This comment thread reads 100% like AI astroturfing. AI is not an amplifier, there’s literally no evidence from any study that’s been done that backs that. That’s just AI company marketing.
The AI company marketing (and development) I see still seems to focus mostly on the “we can give a really non-specific prompt and get a functioning app out of thet” - which is missing the point for my uses of it.
My company is very interested in leveraging the new tools where we can, but not laying anybody off (yet) - I think the target is hoping that our exploration time is being roughly balanced with increases in efficiency, which is more or less how we’re managing it for the past few months.
“AI sucks at X, but sometimes useful at Y… use with caution.” = astroturfing
“AI SUCKS AT LITERALLY EVERY TASK!!! ITS ALL SLOP!!! SLOP SLOP SLOPPITTY SLOP!!!” = only organic discussion and reasonable take…
Look, there are 100s of valid reasons why AI sucks and is unethical… in fact, it’s pretty much 100% built on unethical methods, no doubt…
But “AI sucks at everything and literally has zero good use cases” is not a real argument, but it seems to be the most popular opinion around here.
I disagree with 90% of the pro-AI stuff out there, i’m just pointing out that its rare to hear a reasonable discussin on the topic here that isnt just 100% hate
If AI actually adds value, it should be trivial to demonstrate that value-add in a way that passes scientific rigor.
The underlying problem is that we don’t have a good way to measure code value. Software quality is most closely coporable to a weird combination of scientific paper, mechanical diagnostic, and toy instructuon. And we don’t have good ways to measure those, either.

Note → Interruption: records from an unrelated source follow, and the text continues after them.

Organism: Actinomyces howellii. Proteins placed by automatic annotation (unreviewed entries).

Sub-pathway: L-serine from 3-phospho-D-glycerate
Step 2 of 3: phosphoserine transaminase (EC 2.6.1.52). Genes: serC (NCTC11636_01730, A0A3S4RBE2)
  O-phospho-L-serine + 2-oxoglutarate = 3-phosphooxypyruvate + L-glutamate [RHEA:14329]
  4-(phosphooxy)-L-threonine + 2-oxoglutarate = (R)-3-hydroxy-2-oxo-4-phosphooxybutanoate + L-glutamate [RHEA:16573]
Step 3 of 3: phosphoserine phosphatase (EC 3.1.3.3). Genes: serB (NCTC11636_00565, A0A448HEQ9)
  O-phospho-D-serine + H2O = D-serine + phosphate [RHEA:24873]
  O-phospho-L-serine + H2O = L-serine + phosphate [RHEA:21208]

Pathway: L-serine biosynthesis (amino-acid biosynthesis) in Actinomyces howellii.
L-serine biosynthesis in Glaciihabitans tibetensis

Class: Amino-acid biosynthesis. Proteins placed by automatic annotation (unreviewed entries).

Sub-pathway: L-serine from 3-phospho-D-glycerate
Step 1 of 3: phosphoglycerate dehydrogenase (EC 1.1.1.95); 2-oxoglutarate reductase (EC 1.1.1.399). Genes: B0I08_103314 (A0A2T0VFX2)
  (2R)-3-phosphoglycerate + NAD(+) = 3-phosphooxypyruvate + NADH + H(+) [RHEA:12641]
  (R)-2-hydroxyglutarate + NAD(+) = 2-oxoglutarate + NADH + H(+) [RHEA:49612]
Step 2 of 3: phosphoserine transaminase (EC 2.6.1.52). Genes: B0I08_10780 (A0A2T0VAG4)
  O-phospho-L-serine + 2-oxoglutarate = 3-phosphooxypyruvate + L-glutamate [RHEA:14329]
  4-(phosphooxy)-L-threonine + 2-oxoglutarate = (R)-3-hydroxy-2-oxo-4-phosphooxybutanoate + L-glutamate [RHEA:16573]
Step 3 of 3: phosphoserine phosphatase (EC 3.1.3.3). Genes: B0I08_101594 (A0A2T0VJR8)
  O-phospho-L-serine + H2O = L-serine + phosphate [RHEA:21208]
  O-phospho-D-serine + H2O = D-serine + phosphate [RHEA:24873]
Organism: Leptospira kanakyensis. Proteins placed by automatic annotation (unreviewed entries).

Sub-pathway: L-serine from 3-phospho-D-glycerate
Step 1 of 3: phosphoglycerate dehydrogenase (EC 1.1.1.95); 2-oxoglutarate reductase (EC 1.1.1.399). Genes: EHQ18_03975 (A0A6N4QGK5)
  (2R)-3-phosphoglycerate + NAD(+) = 3-phosphooxypyruvate + NADH + H(+) [RHEA:12641]
  (R)-2-hydroxyglutarate + NAD(+) = 2-oxoglutarate + NADH + H(+) [RHEA:49612]
Step 2 of 3: phosphoserine transaminase (EC 2.6.1.52). Genes: serC (EHQ18_14900, A0A6N4Q7A5)
  O-phospho-L-serine + 2-oxoglutarate = 3-phosphooxypyruvate + L-glutamate [RHEA:14329]
  4-(phosphooxy)-L-threonine + 2-oxoglutarate = (R)-3-hydroxy-2-oxo-4-phosphooxybutanoate + L-glutamate [RHEA:16573]
Step 3 of 3: phosphoserine phosphatase (EC 3.1.3.3). Genes: serB (EHQ18_17140, A0A6N4PUE4)
  O-phospho-L-serine + H2O = L-serine + phosphate [RHEA:21208]
  O-phospho-D-serine + H2O = D-serine + phosphate [RHEA:24873]

Pathway: L-serine biosynthesis (amino-acid biosynthesis) in Leptospira kanakyensis.
Organism: Dicentrarchus labrax. Proteins placed by automatic annotation (unreviewed entries).

Sub-pathway: L-serine from 3-phospho-D-glycerate
Step 1 of 3: phosphoglycerate dehydrogenase (EC 1.1.1.95). Genes: ENSDLAG00005025194.2 (A0A8C4IME7)
  (2R)-3-phosphoglycerate + NAD(+) = 3-phosphooxypyruvate + NADH + H(+) [RHEA:12641]
Step 2 of 3: phosphoserine transaminase (EC 2.6.1.52). Genes: psat1 (A0A8C4NIY0)
  O-phospho-L-serine + 2-oxoglutarate = 3-phosphooxypyruvate + L-glutamate [RHEA:14329]
  4-(phosphooxy)-L-threonine + 2-oxoglutarate = (R)-3-hydroxy-2-oxo-4-phosphooxybutanoate + L-glutamate [RHEA:16573]

Pathway: L-serine biosynthesis (amino-acid biosynthesis) in Dicentrarchus labrax.
L-serine biosynthesis in Pedobacter ginsenosidimutans

Class: Amino-acid biosynthesis. Proteins placed by automatic annotation (unreviewed entries).

Sub-pathway: L-serine from 3-phospho-D-glycerate
Step 2 of 3: phosphoserine transaminase (EC 2.6.1.52). Genes: serC (ASU31_20915, A0A0T5VJX7), serC (ASU31_13555, A0A0T5VNF0)
  O-phospho-L-serine + 2-oxoglutarate = 3-phosphooxypyruvate + L-glutamate [RHEA:14329]
  4-(phosphooxy)-L-threonine + 2-oxoglutarate = (R)-3-hydroxy-2-oxo-4-phosphooxybutanoate + L-glutamate [RHEA:16573]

Note that the headline is misleading – stanford apparently trainded an AI model to “rate code” in a way that agreed with some of their staff and then ran that on a bunch of projects. The “good at simple and new, bad at complex and old” matches my intuition, but isn’t really a stronger test than counting minutes spent in a project or dollars spent on programming with or without AI.
And all AI output is slop. It’s just that for some things slop is good enough.
~Which really should be an argument more for discarding those things than boiling oceans to generate more of them, but capitalism loves doing wasteful things~
Nah, good engineers are retiring, bad engineers are running rampant. You give yourself away calling us engineers, we were never, except for some yearly title increase instead of money. Just programmers, and that is fine. Engineer is a whole other thing from the steam age, my BSc was in Math, worked fine to get me in.
Engineer is a whole other thing from the steam age, my BSc was in Math, worked fine to get me in.
As a mechanical engineer, I would beg to differ. When you strip away all the fancy math, engineering is ultimately about critical thought and solving problems/achieving functionality with limited resources. As one of my professors liked to say, “Anyone can build a bridge to support a load, but only an engineer can design a bridge that just barely holds that load.”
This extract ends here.